Vacaciones en la Escuela desarrolla además un eje de trabajo educativo y en este establecimiento las tareas están vinculadas a la Educación Vial: “Esta edición con el coordinador nos permitimos ponernos a la altura de los niños y jugar… sí jugar a mirar el mundo desde la óptica de los chicos; ellos que son el futuro, la sociedad que transformará nuestros mañanas y… ahí fue cuando nos asustó lo avasallante, pero en especial ruidosa y temerosa que es la ciudad desde esa óptica… los autos, las motos, todos corren, nadie respeta. Creemos que si a un niño lo involucrás lo aprende”, sintetizó.

Paula forma parte del programa por muchas razones: “Primero porque la paso bien, lo disfruto, espero las vacaciones para involucrarme en Vacaciones en la Escuela, para ser parte, no solo para trabajar, para poner todo, convencida que es la Escuela el lugar más noble donde los niños deben crecer, que es la Escuela la que contiene y que está bueno que esta contención que día a día hacen los docentes durante el año perdure en vacaciones, porque sé que hay miles de niños que de no ser por el programa estarían dando vueltas por las calles, porque soy mamá y el mundo del futuro quiero que sea mejor que este mundo del presente”.

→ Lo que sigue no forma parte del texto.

KMS28BM (part 1 of 2)
Homo sapiens, Harmonizome dataset CCLE Cell Line Gene CNV Profiles

cell line derived from haematopoietic_and_lymphoid_tissue (Cancer Cell Line Encyclopedia)

Set type: cell line
Association: gene-cell line associations by copy number variation of gene across cell lines
Measurement: copy number variation by microarray

High copy number (541):
LOC388692, HSPA6, FCGR3A, FCGR2A, RBM11, LOC220729, HSPA7, FCGR2C, FCGR3B, POMZP3, H2AC20, H2AC21, H2BC21, FCGR2B, DTX2P1-UPK3BP1-PMS2P11, PRIMPOL, MYO1H, BOLA1, SV2A, PMS2P9, LOC100133091, LOC100506801, DUSP12, LRRC52, PRDX6,
CENPL, SLC9C2, MIR556, SPATA46, MIR4654, LMX1A, KLHL20, NOS1AP, FCRLA, FCRLB, ECE1, RXRG, DARS2, OLFML2B, FAM43B, CAMK2N1, MUL1, LINC01141, HP1BP3, SH2D5, KIF17, PINK1, DDOST, EIF4G3, LOC400794,
LOC730159, UAP1, UHMK1, C1orf226, SH2D1B, NOMO2, ANKRD45, PADI6, PADI4, RCC2, ESPNP, VWA5B1, PLA2G2F, PLA2G2D, PLA2G2E, OTUD3, PLA2G2A, PLA2G5, ABCC6P1, CFAP126, SDHC, MPZ, LY9, PADI1, SDHB,
PADI2, USP21, NIT1, UFC1, PFDN2, PPOX, B4GALT3, DEDD, KLHDC9, ADAMTS4, UMODL1, TOMM40L, NR1I3, APOA2, FCER1G, NDUFS2, MIR5187, TSTD1, NECTIN4, USF1, ARHGAP30, F11R, ITLN2, KLHDC7A, AKR7A2,
IGSF21, ACTL8, UBXN10, PLA2G2C, SLC66A1, EMC1, MRTO4, AKR7A3, LOC100506730, ALDH4A1, MIR4695, TAS1R2, ITLN1, PAX7, CDA, RNF186, HTR6, NBL1, TMCO4, MICOS10, MICOS10-NBL1, CD244, PCP4L1, ARHGEF10L, UBR4,
LCE1F, KPRP, RPL31P11, AKR7L, CAPZB, SPRR2G, SPRR2C, LELP1, LORICRIN, PRR9, SPRR4, SPRR1A, CRB1, SHE, UBE2Q1, PADI3, SPRR2F, LTAP1, HAX1, ATP8B2, AQP10, UBAP2L, TPM3, CFAP141, MIR190B,
PGLYRP3, PGLYRP4, SPRR3, SPRR1B, SMCP, LCE6A, IVL, MFAP2, LCE1C, SMIM1, LINC01134, GFOD3P, CCDC27, ATP13A2, DFFB, LRRC47, C1orf174, S100A7P3, S100A7A, CEP104, LCE1A, LCE1B, LOC284661, LHX9, C1orf53,
DENND1B, TDRD10, IL6R, S100A7, SPRR2D, SPRR2A, SPRR2B, DENND4B, RAB13, CRTC2, CREB3L4, SLC39A1, JTB, RPS27, SLC27A3, GATAD2B, ILF2, NPR1, SNAPIN, IFFO2, AJAP1, S100A6, SPRR2E, PRDM2, S100A16,
S100A14, S100A13, S100A1, CHTOP, TPRG1L, WRAP73, TP73, MIR4689, LINC01346, MIR4417, NEK7, ANKRD36B, S100A5, LOC285074, S100A8, S100A9, INTS3, VAMP3, UTS2, PER3, DFFA, CENPS-CORT, CORT, CENPS, PDPN,
ATF6, NUP210L, S100A3, S100A2, S100A4, ACOT7, MIR551A, MIR4632, DRAXIN, FBXO2, FBXO6, MAD2L2, DISP3, HES3, GPR153, RPL22, ICMT, RNF207, CHD5, ANGPTL7, MTOR-AS1, UBIAD1, LOC730102, RASAL2-AS1, TNFRSF9,
PARK7, ERRFI1, CFAP107, AADACL4, LOC400736, PRAMEF12, AADACL3, S100A12, RBP7, MASP2, TARDBP, DHRS3, CIROZ, PLOD1, MIIP, MFN2, TNFRSF8, KIAA2013, AGTRAP, MTHFR, MIR34A, RNU6-48P, TNFRSF1B, FBXO44, MTOR,
SRM, EXOSC10, KCNAB2, MIR4252, ESPN, HES2, SEC16B, GPR157, PRAMEF1, PRAMEF16, LRRC38, NMNAT1, PEX14, PGD, CASZ1, PTPRT, NPPB, CLCN6, NPPA, NPPA-AS1, MIR4251, PRDM16-DT, ACTRT2, NOL9, PLEKHG5,
TAS1R1, TNFRSF25, ZBTB48, PHF13, THAP3, KLHL21, DNAJC11, TMEM201, UBE4B, VPS13D, NOX5, SF3B4, MTMR11, SLC2A5, SLC2A7, MST1L, PRAMEF17, PRAMEF11, LZIC, CTNNBIP1, MEGF6, ARHGEF16, PRAMEF14, ZNF468, PRAMEF9,
PRAMEF15, SLC45A1, CA6, RASAL2, OTUD7B, FOXD4, LOC391003, PRAMEF19, ZNG1A, DOCK8-AS1, PIK3CD-AS1, PLEKHO1, CLSTN1, NPHP4, PRDM16, SPATA21, PRPF3, C1orf54, ANP32E, APH1A, CA14, CIART, PIK3CD, RASGRP2, VPS45,
PRAMEF20, NECAP2, SZRD1, MRPS21, ENO1-AS1, ENO1, REXO2, H6PD, NXPE4, NXPE1, PLCH2, PANK4, HES5, PRXL2B, LOC115110, TNFRSF14, PYGM, SF1, MMEL1, ILDR2, RBM7, LOC100129534, NXPE2, MORN1, KLHL17,
PLEKHN1, MIB2, FNDC10, TMEM240, ATAD3A, USP2-AS1, HES4, PERM1, ISG15, TTC34, RER1, PEX10, FAAP20, LOC100130417, GABRD, SKI, COL26A1, CALML6, TMEM52, CFAP74, MFRP, RNF26, C1QTNF5, AURKAIP1, USP2,
MCAM, THY1, SLC35E2B, MXRA8, LCE1D, MMP23B, SSU72, ANKRD36, CCNL2, LOC148413, MRPL20, NADK, ANKRD65, TMEM278, VWA1, ATAD3C, ATAD3B, NOC2L, SPSB1, CAMTA1, NECTIN1, APOA5, PRKCZ, SIK3-IT1, HTR3A,
TAS1R3, CPTP, DVL1, PUSL1, INTS11, MAP4K2, MEN1, ACAP3, BACE1, BACE1-AS, TMPRSS5, CLDN25, NNMT, ZW10, LCE1E, CEP164, C11orf71, CROCCP3, RNF214, SAMD11, PCSK7, LOC100652768, TAGLN, SIDT2, OR2A7,
ARHGEF34P, CROCC, ZBTB16, APOA4, APOA1, APOC3, NHERF4, NLRX1, ABCG4, DRC12, VPS11, RNF223, DPAGT1, HINFP, H2AX, C2CD2L, HMBS, ZPR1, BUD13, EPHA3, CBL, HYOU1, FCGR1CP, SLC37A4, HTR3B,
SCNN1D, MMP23A, TMPRSS13, FXYD6-FXYD2, FXYD6, FXYD2, USP28, ANKK1, DRD2, MIR4301, DSCAML1, PLET1, PTS, AGRN, SLC25A33, LINC01342, HNRNPCL2, MIR429, MIR200B, MIR200A, CDC42BPG, C1orf159, MIR4492, UPK2, CXCR5,
BCL9L, LOC100288069, NCAM1-AS1, TTC12, BCO2, TEX12, IL18, SDHD, TIMM8B, TNFRSF18, CROCCP2, B3GALT6, TNFRSF4, SDF4, TTLL10, DDX6, NCAM1, PIH1D2, DLAT, LINC00900, OR4F4, TREH, PHLDB1, RPS25, MIR3656,
TRAPPC4, RPL23AP64, NKAPD1, TRIM29, FDXACB1, CFAP68, C1QTNF12, CRYAB, C11orf52, DIXDC1, HSPB2, HSPB2-C11orf52, GNB1, PAFAH1B2, PRSS1, UBE2J2
Ggps1, Ggt1, Ggt5, Ggt7, Ggta1, Gh, Ghdc, Ghitm, Ghr, Ghrh, Ghsr, Gid4, Gid8, Gigyf1, Gigyf2, Gimap1, Gimap5, Gimap6, Gimap7, Gimap8, Gimap9, Gin1, Ginm1, Gins1, Gins2,
Gins3, Gins4, Gip, Gipc1, Gipc2, Gipc3, Gipr, Git1, Git2, Gja1, Gja3, Gja4, Gja5, Gjb1, Gjb4, Gjb6, Gjc1, Gjc2, Gjd2, Gjd3, Gje1, Gk, Gk5, Gkap1, Gla,
Glb1, Glb1l, Glcci1, Glce, Gldc, Gldn, Gle1, Glg1, Gli1, Gli2, Gli3, Glipr1, Glipr2, Glis1, Glis2, Glis3, Glmn, Glmp, Glo1, Glod4, Glp1r, Glra1, Glrp1, Glrx, Glrx2,
Glrx3, Glrx5, Gls, Gls2, Glt1d1, Glt28d2, Glt6d2, Glt8d1, Glt8d2, Gltd3, Gltp, Glud1, Glul, Glyat, Glyr1, Gm10113, Gm10160, Gm10190, Gm10277, Gm10300, Gm10306, Gm10308, Gm10309, Gm10382, Gm10384,
Gm10392, Gm10401, Gm10406, Gm10428, Gm1043, Gm10447, Gm10521, Gm10549, Gm10563, Gm10642, Gm10643, Gm10644, Gm10645, Gm10654, Gm10699, Gm10715, Gm10717, Gm10718, Gm10719, Gm10720, Gm10722, Gm10762, Gm10775, Gm10778, Gm10800,
Gm10801, Gm10837, Gm10840, Gm10912, Gm10941, Gm10961, Gm10964, Gm10974, Gm11027, Gm11032, Gm11037, Gm11042, Gm11060, Gm11084, Gm11096, Gm1110, Gm11110, Gm11146, Gm11168, Gm11175, Gm11214, Gm1123, Gm11437, Gm11444, Gm11627,
Gm11733, Gm11992, Gm12185, Gm12258, Gm12353, Gm12689, Gm12728, Gm128, Gm13030, Gm13090, Gm13547, Gm136, Gm13889, Gm14137, Gm14190, Gm14325, Gm14401, Gm14548, Gm14569, Gm15217, Gm15446, Gm15517, Gm15557, Gm16181, Gm16253,
Gm17087, Gm17268, Gm17349, Gm17387, Gm17455, Gm17535, Gm17581, Gm17655, Gm19426, Gm19684, Gm20379, Gm20390, Gm20403, Gm20422, Gm20431, Gm20441, Gm20449, Gm20458, Gm20479, Gm20481, Gm20489, Gm20503, Gm20509, Gm20517, Gm20518,
Gm20521, Gm20532, Gm20537, Gm20538, Gm20547, Gm20661, Gm20662, Gm20671, Gm20683, Gm20695, Gm20696, Gm20708, Gm20715, Gm20721, Gm21738, Gm2174, Gm21886, Gm21903, Gm21969, Gm21974, Gm21981, Gm21985, Gm21992, Gm2237, Gm26566,
Gm26596, Gm266, Gm26620, Gm26741, Gm26920, Gm26938, Gm26965, Gm27021, Gm27029, Gm28036, Gm28038, Gm28041, Gm28042, Gm28043, Gm28044, Gm28047, Gm28051, Gm28053, Gm28305, Gm28308, Gm28539, Gm28557, Gm28778, Gm29094, Gm29394,
Gm29427, Gm29609, Gm2a, Gm3086, Gm3248, Gm3336, Gm3468, Gm3604, Gm3625, Gm37240, Gm37389, Gm3739, Gm37988, Gm4131, Gm42420, Gm42669, Gm42674, Gm42688, Gm42791, Gm42878, Gm42957, Gm43302, Gm43517, Gm43552, Gm43720,
Gm43738, Gm44503, Gm4491, Gm4779, Gm4841, Gm4847, Gm4861, Gm49342, Gm49486, Gm49948, Gm5089, Gm5113, Gm5134, Gm5141, Gm5148, Gm5150, Gm525, Gm527, Gm5414, Gm5431, Gm5444, Gm5447, Gm5464, Gm5468, Gm5475,
Gm5617, Gm6034, Gm614, Gm6658, Gm6871, Gm6899, Gm7008, Gm8113, Gm8206, Gm826, Gm8369, Gm973, Gm9758, Gm9776, Gm9817, Gm9837, Gm9903, Gm9922, Gm9925, Gm9936, Gm9945, Gm9949, Gm9955, Gm9958, Gm9961,
Gm9978, Gmcl1, Gmds, Gmeb1, Gmeb2, Gmfb, Gmfg, Gmip, Gml, Gml2, Gmnn, Gmppa, Gmppb, Gmpr, Gmpr2, Gmps, Gna11, Gna12, Gna13, Gna14, Gna15, Gnai2, Gnai3, Gnal, Gnao1,
Gnaq, Gnas, Gnat1, Gnat2, Gnat3, Gnaz, Gnb1, Gnb1l, Gnb2, Gnb4, Gne, Gng10, Gng11, Gng12, Gng13, Gng14, Gng2, Gng3, Gng4, Gng5, Gng7, Gng8, Gngt2, Gnl1, Gnl2,
Gnl3, Gnl3l, Gnmt, Gnpat, Gnpda1, Gnpda2, Gnpnat1, Gnptab, Gnptg, Gns, Golga1, Golga2, Golga3, Golga4, Golga5, Golga7, Golgb1, Golim4, Golm1, Golm2, Golph3, Golph3l, Golt1a, Golt1b, Gon4l,
Gon7, Gopc, Gorab, Gorasp1, Gorasp2, Gosr1, Gosr2, Got1, Got1l1, Got2, Gp1bb, Gp9, Gpa33, Gpaa1, Gpalpp1, Gpam, Gpank1, Gpat2, Gpat3, Gpat4, Gpatch1, Gpatch11, Gpatch2, Gpatch2l, Gpatch3,
Gpatch4, Gpatch8, Gpbp1, Gpbp1l1, Gpc1, Gpc2, Gpc3, Gpc4, Gpc5, Gpc6, Gpcpd1, Gpd1, Gpd1l, Gpd2, Gper1, Gphn, Gphr, Gpi1, Gpkow, Gpld1, Gpm6b, Gpn1, Gpn2, Gpn3, Gpnmb,
Gpr101, Gpr107, Gpr108, Gpr132, Gpr135, Gpr137, Gpr137b, Gpr137c, Gpr139, Gpr141, Gpr141b, Gpr143, Gpr146, Gpr149, Gpr151, Gpr152, Gpr153, Gpr155, Gpr156, Gpr157, Gpr158, Gpr15lg, Gpr160, Gpr161, Gpr162,
Gpr171, Gpr173, Gpr174, Gpr176, Gpr179, Gpr18, Gpr180, Gpr183, Gpr19, Gpr21, Gpr22, Gpr27, Gpr3, Gpr31, Gpr33, Gpr34, Gpr35, Gpr37, Gpr37l1, Gpr39, Gpr45, Gpr55, Gpr6, Gpr61, Gpr63,
Gpr65, Gpr68, Gpr75, Gpr83, Gpr84, Gpr85, Gpr88, Gprasp1, Gprasp3, Gprc5a, Gprc5b, Gprc5c, Gprin3, Gps1, Gps2, Gpsm1, Gpsm2, Gpsm3, Gpt, Gpt2, Gpx1, Gpx2, Gpx3, Gpx4, Gpx7,
Gpx8, Gramd1a, Gramd1b, Gramd1c, Gramd2a, Gramd2b, Gramd4, Grap, Grap2, Grb10, Grb14, Grb2, Grb7, Grcc10, Greb1, Greb1l, Grem1, Grem2, Grep1, Grhl1, Grhl2, Grhl3, Grhpr, Gria1, Gria2,
Gria3, Grid1, Grid2ip, Grifin, Grik1, Grik2, Grik3, Grik4, Grik5, Grin1, Grin2a, Grin2b, Grin2c, Grin2d, Grin3a, Grin3b, Grina, Grip1, Grip2, Gripap1, Grk1, Grk2, Grk3, Grk4, Grk5,
Grk6, Grm1, Grm2, Grm3, Grm4, Grm6, Grm7, Grm8, Grn, Grp, Grpel1, Grpel2, Grsf1, Grtp1, Grwd1, Gsap, Gsc2, Gscdt, Gsdma, Gsdma3, Gsdmd, Gsdme, Gse1, Gsg1, Gsg1l2,
Gsk3a, Gsk3b, Gskip, Gsn, Gspt1, Gspt2, Gsr, Gss, Gsta2, Gsta3, Gsta4, Gstcd, Gstk1, Gstm1, Gstm4, Gstm5, Gstm6, Gstm7, Gsto1, Gsto2, Gstp1, Gstp3, Gstt1, Gstt2, Gstt3,
Gstz1, Gsx2, Gtf2a1, Gtf2a1l, Gtf2a2, Gtf2b, Gtf2e1, Gtf2e2, Gtf2f1, Gtf2f2, Gtf2h1, Gtf2h2, Gtf2h3, Gtf2h4, Gtf2h5, Gtf2i, Gtf2ird1, Gtf2ird2, Gtf3a, Gtf3c1, Gtf3c2, Gtf3c3, Gtf3c4, Gtf3c5, Gtf3c6,
Gtpbp1, Gtpbp10, Gtpbp2, Gtpbp3, Gtpbp4, Gtpbp6, Gtpbp8, Gtse1, Gtsf1, Guca1b, Guca2a, Gucd1, Gucy1a1, Gucy1a2, Gucy1b1, Gucy1b2, Guf1, Guk1, Gulp1, Gusb, Gvin1, Gxylt1, Gxylt2, Gyg1, Gypa,
Gypc, Gys1, Gys2, Gzf1, Gzmb, Gzmc, Gzmk, Gzmm, H13, H1f0, H1f1, H1f10, H1f2, H1f3, H1f4, H1f5, H1f6, H1f8, H1f9, H2-Aa, H2-Ab1, H2-D1, H2-DMb1, H2-DMb2, H2-Eb1,
# regulation of interleukin-6 biosynthetic process

Organism: Homo sapiens
Source: Harmonizome dataset GO Biological Process Annotations
Set type: biological process
Association: gene-biological process associations from curated gene annotations
Measurement: association by literature curation

Any process that modulates the frequency, rate or extent of the chemical reactions and pathways resulting in the formation of interleukin-6. (Gene Ontology, GO_0045408)

Genes (15):
- IFNG (interferon gamma)
- EREG (epiregulin)
- PRG4 (proteoglycan 4)
- TLR1 (toll like receptor 1)
- CARD9 (caspase recruitment domain family member 9)
- CEBPB (CCAAT enhancer binding protein beta)
- IL17F (interleukin 17F)
- GHSR (growth hormone secretagogue receptor)
- IL1B (interleukin 1 beta)
- FOXJ1 (forkhead box J1)
- TRAF6 (TNF receptor associated factor 6)
- TLR6 (toll like receptor 6)
- NLRP12 (NLR family pyrin domain containing 12)
- TIRAP (TIR domain containing adaptor protein)
- GHRL (ghrelin and obestatin prepropeptide)

Link: http://amigo.geneontology.org/amigo/term/GO:0045408
Gene set: PA(18:1(9Z)/18:1(11Z))
Species: Homo sapiens
Database: Harmonizome dataset HMDB Metabolites of Enzymes
Link: http://www.hmdb.ca/metabolites/HMDB07864
Set type: metabolite
Association: protein-metabolite associations by manual literature curation
Measurement: association by literature curation

Genes (60):
ACAP1, ACAP2, AGAP1, AGAP2, AGK, AGPAT1, AGPAT2, AGPAT3, AGPAT4, AGPAT5, ATP10A, ATP10B, ATP10D, ATP11A, ATP11B, ATP11C, ATP8A1, ATP8A2, ATP8B1, ATP8B2, ATP8B3, ATP8B4, ATP9A, CDS1, CDS2,
DDHD1, DDHD2, DGKA, DGKB, DGKD, DGKE, DGKG, DGKH, DGKI, DGKK, DGKQ, DGKZ, GPAT4, GPLD1, LCLAT1, LIPH, LIPI, MOGAT2, NAPEPLD, OSBPL1A, OSBPL2, PDE4D, PLCD3, PLD2, PLPP1,
PLPP2, PLPP3, PLPP4, PLPP5, PLPP6, PLPP7, PLPPR4, PLPPR5, PLTP, RAB11FIP2
# Human Inh L3-5 VIP IGDCC3

Organism: Homo sapiens
Source: Enrichr library Allen Brain Atlas 10x scRNA 2021
Set type: marker genes of a cell type
Resource: https://portal.brain-map.org/

Up-regulated or higher (10):
- ANKFN1 (ankyrin repeat and fibronectin type III domain containing 1)
- BTG1 (BTG anti-proliferation factor 1)
- CNTN1 (contactin 1)
- DSEL (dermatan sulfate epimerase like)
- LINC01619 (long independently transcribed non-coding RNA 1619)
- LOC286189
- NOX4 (NADPH oxidase 4)
- RGS8 (regulator of G protein signaling 8)
- SLITRK4 (SLIT and NTRK like family member 4)
- SMAD9 (SMAD family member 9)

Down-regulated or lower (51):
ABR, AGTPBP1, AMPH, ARAP2, ARL6IP4, ARPP21, ASAP1, B3GALT1, CACNA2D1, CACNG3, CBFA2T2, CHL1, CSMD2, DPP6, DSCAML1, EFNA5, ENOX1, FHIT, FMN1, GAD2, GNAO1, ICA1, KCNJ6, KCNQ3, KCTD16,
LHFPL6, LOC728730, MAF, MEMO1, MIR124-2HG, NFASC, NRSN1, NTM, NXPH1, PACRG, PKNOX2, PRICKLE2, RNF24, SCAI, SESTD1, SLC35A1, SLC8A1, SPOCK1, SRRM3, STK39, SYBU, TLN2, TMEM178A, TNR, TNRC6C,
WNK2
GO Biological Process 2026
Organism: Homo sapiens
Source: Enrichr
Each entry lists genes annotated to a Gene Ontology biological process.

Regulation of Microglial Cell Mediated Cytotoxicity (GO:1904149): CX3CR1, ITGAM, SPI1, STAP1, TYROBP
Regulation of Microglial Cell Migration (GO:1904139): CCL3, CSF1, CX3CL1, CX3CR1, P2RX4, P2RY12, TREM2
Regulation of Microvillus Organization (GO:0032530): ATP8B1, CDHR2, CDHR5, FSCN1, PODXL, TWF2, USH1C
Regulation of Mitochondrial Electron Transport, NADH to Ubiquinone (GO:1902956): COXFA4L2, ISCU, PARK7, PINK1, SNCA
Regulation of Mitochondrial mRNA Stability (GO:0044528): FASTK, FASTKD1, FASTKD2, FASTKD3, FASTKD5, PDE12, FASTKD4
Regulation of Mitochondrial Membrane Permeability Involved in Apoptotic Process (GO:1902108): ACAA2, ATF2, CAMK2A, NAIF1, STPG1, THEM4
Regulation of Collateral Sprouting (GO:0048670): BCL11A, BDNF, DCC, FGF13, PTPRS, SEMA4D, ULK1, ULK2
Regulation of Mitotic Centrosome Separation (GO:0046602): CEP85, CHEK1, KIF11, KIF25, MAP9, NEK2, NSFL1C, UBXN2B
Regulation of Mitotic Cytokinetic Process (GO:1903436): ARF6, ECT2, EXOC7, KIF20B, NUP62, RAB11A, RAB11FIP3
Regulation of Mitotic Spindle Checkpoint (GO:1903504): ANAPC15, CCNB1, CDK5RAP2, DUSP1, KNL1, LCMT1, PRP4K, USP44
Inosine Metabolic Process (GO:0046102): ADA, ADA2, MAPDA, PNP, XDH
Regulation of Monoatomic Anion Transport (GO:0044070): ABCB1, ATP8B1, CA2, PDZK1, RAB11B, STC1
Regulation of Mononuclear Cell Proliferation (GO:0032944): CRP, CSF1, IL12A, IL12B, LILRB1
Regulation of Morphogenesis of a Branching Structure (GO:0060688): BTBD7, FGFR2, GDNF, LRRK2, RTN4, SIX2
Regulation of Motile Cilium Assembly (GO:1905503): KATNIP, LRRK2, RAB10, RAB29, ZMYND10
Regulation of Muscle Cell Apoptotic Process (GO:0010660): ALOX12, DAG1, LAMA1, LARGE1, SIRT1, ZC3H12A
Valine Metabolic Process (GO:0006573): ALDH6A1, BCAT1, BCAT2, ECHS1, HIBADH, HIBCH
Positive Regulation of Skeletal Muscle Cell Differentiation (GO:2001016): BMAL1, GPC1, KAT8, MCUB, MEF2C, RBM24
Positive Regulation of Kidney Development (GO:0090184): FOXD1, MYC, NOG, PPP3CA, SOX8, SOX9
Regulation of Inhibitory Synapse Assembly (GO:1905702): CBLN1, CLSTN3, LHFPL4, SEMA4A, SEMA4D
Regulation of Natural Killer Cell Cytokine Production (GO:0002727): CD160, HLA-E, HLA-F, HLA-G, KIR2DL4, RAET1G
Regulation of Natural Killer Cell Degranulation (GO:0043321): AP1G1, CD160, HLA-F, KLRC2, LAMP1
Regulation of Natural Killer Cell Differentiation (GO:0032823): AXL, GAS6, PRDM1, ZBTB1, ZNF683
Reg of Natural Killer Cell Mediated Cytotoxicity Directed Against Tumor Cell Target (GO:0002858): CD226, CEACAM1, CRTAM, IL12A, IL12B, NECTIN2, PVR, TGFB1
Regulation of Nephron Tubule Epithelial Cell Differentiation (GO:0072182): CD24, CTNNB1, GATA3, LHX1, LIF, OSR1, PAX2, PROM1
Regulation of Neurofibrillary Tangle Assembly (GO:1902996): APOE, CLU, DYRK1A, MARK2, PPP2CB, SORL1
Regulation of Meiotic Nuclear Division (GO:0040020): DMRT1, FBXO43, FBXO5, NANOS2, NPM2, OOEP, SIRT2, WEE2
Regulation of Neuronal Action Potential (GO:0098908): FGF12, FMR1, GBA1, NALCN, NALF1, UNC79, UNC80
Centriole Assembly (GO:0098534): CCDC61, CDC20B, CEP85, E2F4, MCIDAS, NUP62, RBM14
Response to Acetylcholine (GO:1905144): ATP2B4, CHRNA3, CHRNA6, CHRNA7, CHRNB2, CHRNB4, ROCK2
Regulation of Neurotrophin TRK Receptor Signaling Pathway (GO:0051386): AGT, AGTR2, DOK5, TMEM108, ZDHHC17
Regulation of Neutrophil Extravasation (GO:2000389): ADAM8, CD99, MDK, RIPOR2, XG
Regulation of Nitric-Oxide Synthase Activity (GO:0050999): ESR1, GCH1, GLA, IL1B, INS, LEP, NOSIP
Regulation of Nodal Signaling Pathway (GO:1900107): DACT1, DACT2, DAND5, NCLN, NOMO3, SHH
Regulation of Non-Motile Cilium Assembly (GO:1902855): CEP135, HAP1, MAP4, SEPTIN7, SEPTIN9, WRAP73
Regulation of Norepinephrine Secretion (GO:0014061): ADRA2A, ADRA2B, ADRA2C, FFAR3, KCNB1, STX1A
Regulation of Nuclear Receptor-Mediated Glucocorticoid Signaling Pathway (GO:2000322): BMAL1, CLOCK, CRY1, CRY2, LMO3, PER1, PHB1
Neuron-glial Cell Signaling (GO:0150099): ADRA1A, ADRA1B, ADRA1D, GABBR1, GABBR2
Reg of Nucleotide-Binding Domain, Leucine Rich Repeat Containing Rec Signaling Pathway (GO:0070424): BIRC2, BIRC3, SLC15A2, SLC15A4, XIAP
Regulation of Nucleotide-Binding Oligomerization Domain Containing 2 Signaling Pathway (GO:0070432): ERBIN, HSPA1A, HSPA1B, NAGK, PTPN22, SLC15A3, SLC15A4, ZNRF4
GO term: calcineurin-NFAT signaling cascade
Species: Sus scrofa
Database: Gene Ontology annotations
Description: Any intracellular signal transduction in which the signal is passed on within the cell by activation of a member of the NFAT protein family as a consequence of NFAT dephosphorylation by Ca(2+)-activated calcineurin. The cascade begins with calcium-dependent activation of the phosphatase calcineurin. Calcineurin dephosphorylates multiple phosphoserine residues on NFAT, resulting in the translocation of NFAT to the nucleus. The cascade ends with regulation of transcription by NFAT. The calcineurin-NFAT cascade lies downstream of many cell surface receptors, including G protein-coupled receptors (GPCRs) and receptor tyrosine kinases (RTKs) that signal to mobilize calcium ions (Ca2+).
Identifier: GO:0033173
Parent terms: is a calcineurin-mediated signaling
Aspect: biological process
Evidence codes: IBA biological aspect of ancestor; IEA electronic annotation

Genes annotated directly (5):
- AKAP5 (A-kinase anchoring protein 5): involved in, IEA
- NFAM1 (NFAT activating protein with ITAM motif 1): involved in, IBA; IEA
- NFATC1 (nuclear factor of activated T cells 1): involved in, IBA; IEA
- PPP3CA (protein phosphatase 3 catalytic subunit alpha): involved in, IBA; IEA
- PPP3CB (protein phosphatase 3 catalytic subunit beta): involved in, IEA

Genes annotated directly: involved in, IBA (4):
NFAT5, NFATC2, NFATC3, NFATC4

Paula definió a Vacaciones en la Escuela como “una vorágine, es el programa que permite que los niños vean a la Escuela como un lugar seguro, que no es solo para aprender, que en especial allí se crece”.

“Estoy convencida que todas las actividades que plantea un docente enseñan, muchas veces creemos que si es recreativa no enseña, pero si deja una huella, si logró despertar algo en esa persona se enseñó… La motivación es la magia que tiene el docente, todo se puede motivar, creo que el profesor es el que tiene esa varita que permite despertar las ganas de aprender algo”, agregó. Finalmente, la docente describió experiencias que la han marcado durante el desarrollo de las colonias. “Experiencias muchas, viví momentos que me movilizaron como docente y como persona, que me hicieron plantearme si realmente yo tenía herramientas para ser maestra, si contaba con aquello que necesitaban, llegué a la conclusión que en los libros y en el profesorado se aprende mucho, pero el que más te enseña es el niño…”.

“La experiencia de haber tenido nenes de un Hogar Municipal fue movilizadora, sus vivencias, sus travesuras, sus llamados de atención, sus abrazos, esa necesidad que despertaron en mí de tenerlos en mis brazos y no soltarlos, de protegerlos; todas estas cosas son las que me motivan día a día en ir con la más grande de mis sonrisas, me llenan de ganas de ponerme gorros llenos de colores y plumas, de disfrazarme de Piñón Fijo y hacer (junto con mis compañeros/amigos) del predio un Circo… y sí estoy convencida que este programa, Vacaciones en la Escuela, con carencias y aciertos lo hacemos todos, todos los que año tras año elegimos estar, y que estamos más que convencidos que la mirada siempre debe posarse en lo que uno le da al niño”, relató.